Artist and designer Aldous Bertram infuses his work—be it paintings, interior design, or accessories—with exuberance

Though Aldous Bertram claims to be a recluse, his passport says otherwise, with stamps from France, Germany, China, Japan, and many more countries. The charming artist and designer, who launched his namesake design firm last year, also revels in armchair Instagram travel. “I’m inspired by historical places,” he says.

Raised in the small English village of Linton in Cambridgeshire, the dapper Brit landed in Charleston three years ago via the Bahamas and Palm Beach. Along the way, he journeyed through Asia and the Far East researching for his doctorate from Cambridge University and then interned at the posh London offices of Sotheby’s, de Gournay, and House & Garden. After earning his stripes developing products for coastal design doyenne Amanda Lindroth, Bertram struck out on his own, commencing with a brilliant collaboration with New Orleans atelier Fleur. 

The artful collection of made-to-order mirrors celebrates all that Bertram fancies—Eastern architecture, intricate chinoiserie, scrolled silhouettes, classic stripes, and saturated colors. “The mirrors are inspired by the places I’ve been and things I’m obsessed with,” he notes. “They’re each so different from one another and really fun.”

The jauntily elegant “Claydon” reinvents a delicate door surround from England’s Claydon House in watercolor that looks like three-dimensional plaster. To capture the intricate details and precise shading, the designer painstakingly painted a four-foot-high rendering of the chinoiserie frame. (Over the years, Bertram has honed his fine-art skills on projects both majestic and miniature, from wall-size murals to extraordinarily elaborate dollhouses.)

Then there’s the architectural “Davenport,” modeled after another English country house door molding and available painted with the royal look of lapis lazuli, and “Tangier,” with its keyhole cutout that mimics the Moorish architecture Bertram found so fascinating while visiting Seville. Dressed in vertical bands of seaside color, this style anchored the designer’s spruce piazza at the Charleston Symphony Orchestra League Showhouse this spring. “Brighton” boasts the same pointed horseshoe arch adorned with a Chinese wallpaper pattern pulled from the designer’s art portfolio.

Every mirror in the collection reflects the Aldous Bertram style, which he gushes is “a whole mix of colors, patterns, and styles of furniture…exotic things from the Far East, block-printed Indian fabrics, precious stone finishes, and chinoiserie”—in short, very English. Perhaps that’s how this serial traveler settled on home in the Holy City. “Charleston gives me a massive cultural injection,” he says. Not only does King Street remind him of a European high street, the architecture here feels decidedly English, with the added charm of our signature piazzas, “which I absolutely love, because I’m also obsessed with columns.”
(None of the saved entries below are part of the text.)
# Two-component system - Paracoccus seriniphilus
KEGG pathway psew02020
Organism: Paracoccus seriniphilus (Prokaryotes > Bacteria > Alphaproteobacteria > Paracoccus)
Class: Environmental Information Processing > Signal transduction

Two-component signal transduction systems enable bacteria to sense, respond, and adapt to changes in their environment or in their intracellular state. Each two-component system consists of a sensor protein-histidine kinase (HK) and a response regulator (RR). In the prototypical two-component pathway, the sensor HK phosphorylates its own conserved His residue in response to a signal(s) in the environment. Subsequently, the phosphoryl group of HK is transferred onto a specific Asp residue on the RR. The activated RR can then effect changes in cellular physiology, often by regulating gene expression. Two-component pathways thus often enable cells to sense and respond to stimuli by inducing changes in transcription.

Interactions and regulation (reference wiring, genes placed by orthology)
- Key: -> activation, -| inhibition, => induced expression, =| repressed expression, --- binding, -+- dissociation, ..> indirect effect, -/- lost interaction, ... state change.
- Orthophosphate is linked to JHW44_06240 [phoR] (relation type not given)
- JHW44_06240 [phoR] -> phoB (phosphorylation)
- Potassium cation is linked to JHW44_04285 [envZ] (relation type not given)
- JHW44_04285 [envZ] -> JHW44_12705 [ompR] (phosphorylation)
- JHW44_16155 [baeS] -> JHW44_16150 [baeR] (phosphorylation)
- JHW44_10770 [glnD] -> JHW44_05690 [glnB]
- JHW44_05690 [glnB] -> JHW44_05165 [glnL]
- JHW44_05165 [glnL] -> JHW44_05170 [glnG] (phosphorylation)
- JHW44_05170 [glnG] => glnA group (glnA, JHW44_03300 [glnA], JHW44_08260 [glnA], JHW44_13695 [glnA])
- Nitrogen is linked to JHW44_05165 [glnL] and JHW44_05175 [ntrY] (relation type not given)
- JHW44_05175 [ntrY] -> JHW44_05180 [ntrX] (phosphorylation)
- Succinate/(S)-Malate/L-Aspartate is linked to JHW44_03450 [dctB] (relation type not given)
- JHW44_10395 [cckA] -> JHW44_19705 [chpT] (phosphorylation)
- JHW44_19705 [chpT] -> JHW44_06815 [ctrA] (phosphorylation)
- JHW44_08350 [pleD] is linked to 3',5'-Cyclic diGMP (relation type not given)
- JHW44_00755 [regB] -> JHW44_00745 [regA] (phosphorylation)
- JHW44_00745 [regA] => JHW44_04480 [CYC]/JHW44_10000 [CYC]; petA; JHW44_13330 [CYTB]; JHW44_13335 [CYC1]; ccoN; ccoO; JHW44_11890 [ccoQ]; ccoP; JHW44_12325 [cydA]; cydB; cydX

Genes
- JHW44_06240: two-component sensor histidine kinase [K07636; EC 2.7.13.3]
- phoB (JHW44_13345): phosphate regulon transcriptional regulator PhoB [K07657]
- JHW44_13370: substrate-binding domain-containing protein [K02040]
- JHW44_04285: HAMP domain-containing protein [K07638; EC 2.7.13.3]
- JHW44_12705: response regulator [K07659]
- JHW44_06265: DegQ family serine endoprotease [K04771; EC 3.4.21.107]
- JHW44_16155: HAMP domain-containing protein [K07642; EC 2.7.13.3]
- JHW44_16150: response regulator [K07664]
- JHW44_13415: flagellin [K02406]
- motA (JHW44_01560): flagellar motor stator protein MotA [K02556]
- JHW44_07570: tripartite tricarboxylate transporter permease [K07793]
- JHW44_14280: tripartite tricarboxylate transporter permease [K07793]
- JHW44_14335: tripartite tricarboxylate transporter permease [K07793]
- JHW44_18375: tripartite tricarboxylate transporter permease [K07793]
- JHW44_18490: tripartite tricarboxylate transporter permease [K07793]
- JHW44_18565: tripartite tricarboxylate transporter permease [K07793]
- JHW44_18880: tripartite tricarboxylate transporter permease [K07793]
- JHW44_19820: tripartite tricarboxylate transporter permease [K07793]
- JHW44_08700: tripartite tricarboxylate transporter permease [K07793]
- JHW44_07565: tripartite tricarboxylate transporter TctB family protein [K07794]
- JHW44_19825: tripartite tricarboxylate transporter TctB family protein [K07794]
- JHW44_14275: tripartite tricarboxylate transporter TctB family protein [K07794]
- JHW44_18595: tripartite tricarboxylate transporter TctB family protein [K07794]
- JHW44_18675: tripartite tricarboxylate transporter TctB family protein [K07794]
- JHW44_08705: tripartite tricarboxylate transporter TctB family protein [K07794]
- JHW44_14270: tripartite tricarboxylate transporter substrate binding protein [K07795]
- JHW44_18590: tripartite tricarboxylate transporter substrate binding protein [K07795]
- JHW44_18680: tripartite tricarboxylate transporter substrate binding protein [K07795]
- JHW44_19830: tripartite tricarboxylate transporter substrate binding protein [K07795]
- JHW44_18560: tripartite tricarboxylate transporter substrate binding protein [K07795]
- JHW44_18365: tripartite tricarboxylate transporter substrate binding protein [K07795]
- JHW44_06025: COX15/CtaA family protein [K02259; EC 1.17.99.9]
- dnaA (JHW44_00005): chromosomal replication initiator protein DnaA [K02313]
- JHW44_13850: CoA ester lyase [K01644; EC 4.1.3.34]
- JHW44_13945: CoA ester lyase [K01644; EC 4.1.3.34]
- JHW44_16500: nitrate reductase subunit alpha [K00370; EC 1.7.5.1, 1.7.99.-]
- narH (JHW44_16495): nitrate reductase subunit beta [K00371; EC 1.7.5.1, 1.7.99.-]
- narI (JHW44_16485): respiratory nitrate reductase subunit gamma [K00374; EC 1.7.5.1, 1.7.99.-]
- narJ (JHW44_16490): nitrate reductase molybdenum cofactor assembly chaperone [K00373]
- JHW44_18345: FAD-binding protein [K00244; EC 1.3.5.1]
- JHW44_18360: succinate dehydrogenase/fumarate reductase iron-sulfur subunit [K00245; EC 1.3.5.1]
- JHW44_18355: succinate dehydrogenase [K00246]
- sdhC (JHW44_18350): succinate dehydrogenase, cytochrome b556 subunit [K00247]
- JHW44_00345: response regulator transcription factor [K07686]
- JHW44_04115: autoinducer binding domain-containing protein [K07782]
- JHW44_20265: fatty acid desaturase [K10255; EC 1.14.19.23, 1.14.19.45]
- JHW44_15040: spore coat U domain-containing protein [K27078]
- JHW44_15025: spore coat U domain-containing protein [K27078]
- JHW44_15030: molecular chaperone [K07346]
- JHW44_10770: [protein-PII] uridylyltransferase [K00990; EC 2.7.7.59]
- JHW44_05690: P-II family nitrogen regulator [K04751]
- JHW44_05165: PAS domain-containing sensor histidine kinase [K07708; EC 2.7.13.3]
- JHW44_05170: sigma-54-dependent Fis family transcriptional regulator [K07712]
- JHW44_03300: glutamine synthetase [K01915; EC 6.3.1.2]
- glnA (JHW44_05695): type I glutamate--ammonia ligase [K01915; EC 6.3.1.2]
- JHW44_08260: glutamine synthetase [K01915; EC 6.3.1.2]
- JHW44_13695: glutamine synthetase [K01915; EC 6.3.1.2]
- JHW44_05175: PAS domain-containing sensor histidine kinase [K13598; EC 2.7.13.3]
- JHW44_05180: sigma-54-dependent Fis family transcriptional regulator [K13599]
- JHW44_02390: short-chain fatty acid transporter [K02106]
- JHW44_02450: acetyl-CoA C-acetyltransferase [K00626; EC 2.3.1.9]
- JHW44_05045: acetyl-CoA acetyltransferase [K00626; EC 2.3.1.9]
- JHW44_11240: acetyl-CoA C-acetyltransferase [K00626; EC 2.3.1.9]
- JHW44_17695: acetyl-CoA C-acyltransferase [K00626; EC 2.3.1.9]
- JHW44_00115: acetyl-CoA C-acyltransferase family protein [K00626; EC 2.3.1.9]
- JHW44_01965: acetyl-CoA C-acyltransferase [K00626; EC 2.3.1.9]
- JHW44_14180: thiolase family protein [K00626; EC 2.3.1.9]
- JHW44_03450: sensor histidine kinase [K10125; EC 2.7.13.3]
- JHW44_08350: diguanylate cyclase [K02488; EC 2.7.7.65]
- JHW44_10395: response regulator [K13587; EC 2.7.13.3]
- JHW44_19705: histidine phosphotransferase [K13588]
- JHW44_06815: response regulator transcription factor [K13584]
- JHW44_20180: TRAP transporter large permease [K11690]
- JHW44_09350: TRAP transporter large permease [K11690]
- JHW44_12945: TRAP transporter large permease [K11690]
- JHW44_18525: TRAP transporter large permease [K11690]
- JHW44_19260: TRAP transporter large permease subunit [K11690]
- JHW44_05475: glutaminase [K01425; EC 3.5.1.2]
- JHW44_00755: ActS/PrrB/RegB family redox-sensitive histidine kinase [K15011; EC 2.7.13.3]
- JHW44_00745: ActR/PrrA/RegA family redox response regulator transcription factor [K15012]
- petA (JHW44_13325): ubiquinol-cytochrome c reductase iron-sulfur subunit [K00411; EC 7.1.1.8]
- JHW44_13330: cytochrome b N-terminal domain-containing protein [K00412]
- JHW44_13335: cytochrome c1 [K00413]
- JHW44_04480: cytochrome C [K08738]
- JHW44_10000: cytochrome c family protein [K08738]
- ccoN (JHW44_11900): cytochrome-c oxidase, cbb3-type subunit I [K00404; EC 7.1.1.9]
- ccoO (JHW44_11895): cytochrome-c oxidase, cbb3-type subunit II [K00405]
- JHW44_11890: cbb3-type cytochrome c oxidase subunit 3 [K00407]
- ccoP (JHW44_11885): cytochrome-c oxidase, cbb3-type subunit III [K00406]
- JHW44_12325: cytochrome ubiquinol oxidase subunit I [K00425; EC 7.1.1.7]
- cydB (JHW44_12320): cytochrome d ubiquinol oxidase subunit II [K00426; EC 7.1.1.7]
- cydX (JHW44_12315): cytochrome bd-I oxidase subunit CydX [K00424; EC 7.1.1.7]
- JHW44_10275: TolC family outer membrane protein [K12340]
- JHW44_07760: polysaccharide export protein [K01991]
- wecB (JHW44_14050): UDP-N-acetylglucosamine 2-epimerase (non-hydrolyzing) [K01791; EC 5.1.3.14]
- wecB (JHW44_15115): UDP-N-acetylglucosamine 2-epimerase (non-hydrolyzing) [K01791; EC 5.1.3.14]
- wecC (JHW44_14045): UDP-N-acetyl-D-mannosamine dehydrogenase [K02472; EC 1.1.1.336]
- wecC (JHW44_15120): UDP-N-acetyl-D-mannosamine dehydrogenase [K02472; EC 1.1.1.336]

Design Doctor: Aldous Bertram penned his doctoral dissertation on Chinese influence in English garden design and architecture.

Exuberant Read: His Dragons & Pagodas: A Celebration of Chinoiserie (Vendome Press, 2021) is a gorgeously illustrated, thoroughly researched survey of the decor style. Bertram is working on a book commission for the Palm Beach Preservation Foundation “and perhaps a chinoiserie sequel.”

Travel Plans: He is heading back to England this summer, with some side trips “for shots of cultural inspiration. I’m all about palaces, country houses, and art museums,” he says.

Wish List: “I really want to do hand-painted wallpaper and fabric.”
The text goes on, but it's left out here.